Under The Big Black Sun: A Personal History of L.A. Punk
- First edition
- Author: John Doe Tom DeSavia
- Language: English
- Subject: Punk rock
- Genre: Music
- Publisher: Da Capo Press
- Publication date: 2016
- Publication place: United States
- ISBN: 978-0306824081

= Under the Big Black Sun (book) =

Under The Big Black Sun: A Personal History of L.A. Punk is a book by John Doe of the American punk rock band X and co-author Tom DeSavia. The book examines the evolution of Los Angeles punk rock between 1977-1982, covering the years between the emergence of punk as an underground phenomenon and ending as some of the musicians in the scene crossed over to mainstream success. The book featured guest chapters by Exene Cervenka (Doe's ex-wife and co-lead vocalist in X); along with Jane Wiedlin and Charlotte Caffey of The Go-Go's, Mike Watt of Minutemen, and Henry Rollins of Black Flag.
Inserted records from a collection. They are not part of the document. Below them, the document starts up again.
Acarbose and validamycin biosynthesis - Nitratireductor kimnyeongensis
KEGG pathway nki00525
Organism: Nitratireductor kimnyeongensis (Prokaryotes > Bacteria > Alphaproteobacteria > Nitratireductor)
Only part of this genome's gene assignments is listed here.
Class: Metabolism > Biosynthesis of other secondary metabolites

Reactions
  dTDP-glucose => dTDP-4-oxo-6-deoxy-D-glucose. dTDP-glucose <=> dTDP-4-oxo-6-deoxy-D-glucose + H2O (R06513, EC 4.2.1.46). Catalysed by dTDP-glucose 4,6-dehydratase: KW403_01380.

Green Day's Billie Joe Armstrong penned a foreword for the book.

The audiobook version received a Grammy Award nomination in the "spoken word" category.

==Reviews==
Eric Noble-Marks of Exclaim! gave the book 7 out of 10 commented that although it is "flawed and incomplete," the book "is valuable for not only giving us a glimpse into what punk rock looked like and sounded like, but also what it felt like." Ryan Bray of The A.V. Club gave the book a "B" rating and noted the potential difficulty of the "erratic structure of DeSavia and Doe’s narrative." Jedd Beaudoin of PopMatters gave the book eight out of ten stars and said the memoirs allow the reader to "feel something akin to being there."